However I feel that with the Socket 7 solution there are quite a few benefits.

I wasn't able to reach the speed of a faster 386 or a slower 486. The disabled cache just cripples the performance to much. I also found that most P3s and Celerons don't have an unlocked multi, meaning there is only so much flexibility. When I started this project I never thought that you need a 1 GHz chip to reach 386 speeds. I was quite shocked by the result because I know that a 486DX2 66 with cache disabled gives you a perfect 386. So I guess the architectures are just way to different and it seems the closer you are to 386 hardware in terms of age, the easier it is to use the L1 cache trick 😀

Initial tests on the Super Socket 7 platform has shown me that you can easily reach the speed of a 386DX 40 and go even faster. Changing the multi is very easy on these boards as well and there is a wide range of cpus from a Pentium 133 to K6 550 and a few Cyrix chips.

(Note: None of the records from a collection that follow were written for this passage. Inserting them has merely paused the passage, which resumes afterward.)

SRR9220540.asm1 (Gibbons-Lab/2021_microbiome_course_data): Lysine metabolism
Organism: an organism or community that the file does not name
13 reactions and 12 genes.
The model file names no subsystems; reactions are grouped by the subsystem or pathway that their identifiers have in BiGG, VMH, KEGG or MetaCyc.

1. Cadaverine aminotranferase (DAPAT)
   1,5-Diaminopentane + 2-Oxoglutarate => L-Glutamate + H2O + H+ + Piperideine  (cytosol)

2. 5-aminopentanoate:2-oxoglutarate aminotransferase (APTNAT), EC 2.6.1.48
   5-Aminopentanoate + 2-Oxoglutarate <=> L-Glutamate + 5-Oxopentanoate  (cytosol)
   Genes: k141_444_5

3. Glutarate-semialdehyde:NAD+ oxidoreductase (OXPTNDH), EC 1.2.1.20
   H2O + NAD+ + 5-Oxopentanoate <=> Glutarate + 2 H+ + NADH  (cytosol)
   Genes: k141_444_4 or k141_990_16

4. Glutaryl-CoA synthetase (GLCOAS), EC 6.2.1.6
   ATP + CoA + Glutarate => ADP + Glutaryl-CoA mitochondria + Phosphate  (cytosol)
   Genes: k141_1333_159

5. Glutaryl CoAdihydrolipoamide S succinyltransferase (GLCOASYNT), EC 2.3.1.61
   S-Glutaryldihydrolipoamide + CoA <=> Dihydrolipoamide + Glutaryl-CoA mitochondria  (cytosol)
   Genes: k141_1333_161 or k141_1333_162

6. Glutaryl-CoA dehydrogenase (citosol) (GLUTCOADHc), EC 1.3.8.6, 1.3.99.7
   FAD + Glutaryl-CoA mitochondria + H+ => Crotonoyl-CoA + CO2 + FADH2  (cytosol)
   Genes: k141_2223_81

7. Glutarate hydroxylase (GLUTARH)
   2-Oxoglutarate + Glutarate + O2 => (S)-2-Hydroxyglutarate + CO2 + Succinate  (cytosol)
   Genes: k141_444_2

8. Piperideine dehydrogenase (PPRDNDH), EC 1.5.1
   2 H2O + NAD+ + Piperideine => 5-Aminopentanoate + H+ + NADH  (cytosol)
   Genes: k141_702_29

9. Lysine racemase (LYSRC), EC 5.1.1.5, 5.1.1.9
   L-Lysine <=> D-Lysine  (cytosol)
   Genes: k141_664_2

10. D Amino acid dehydrogenase (DLYSAD)
   FAD + H2O + D-Lysine => 6-Amino-2-oxohexanoate + FADH2 + Ammonium  (cytosol)
   Genes: k141_104_22

11. D Lysine2 oxoglutarate aminotransferase (DLYSOXGAT)
   2-Oxoglutarate + D-Lysine <=> 6-Amino-2-oxohexanoate + D-Glutamate  (cytosol)
   Genes: k141_463_19

12. D Lysinepyruvate aminotransferase (DLYSPYRAT)
   D-Lysine + Pyruvate <=> 6-Amino-2-oxohexanoate + D-Alanine  (cytosol)
   Genes: k141_463_19

13. 2 Oxoadipatelipoamde 2 oxidoreductase decarboxylating and acceptor succinylating (OXOADLR), EC 1.2.4.2
   2 Oxoadipate + H+ + Lipoamide => S-Glutaryldihydrolipoamide + CO2  (cytosol)
   Genes: k141_1333_161

Genes: k141_444_5, k141_104_22, k141_463_19, k141_1333_159, k141_1333_161, k141_1333_162, k141_444_2, k141_2223_81, k141_664_2, k141_444_4, k141_990_16, k141_702_29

Most of the benefits remain:

Easy to obtain
Cheap
BIOS, Drivers, Manuals directly on the manufacturer website
ATX compatible
Button type batteries
2-3 ISA slots on pretty much every board
AGP slot

So in a nutshell, yes the P3 project was a success but I believe the Super Socket 7 board will give me better results and greater flexibility, being able to cover a much wider "target speed" range...

On Super Socket 7 boards, tests have also shown that L2 cache does have an impact (L2 cache had zero impact on the L3 platform.

Armed with tweaking options for L1 and L2 cache, unlocked multipliers and a wide range of cpus, this project should become a huge success!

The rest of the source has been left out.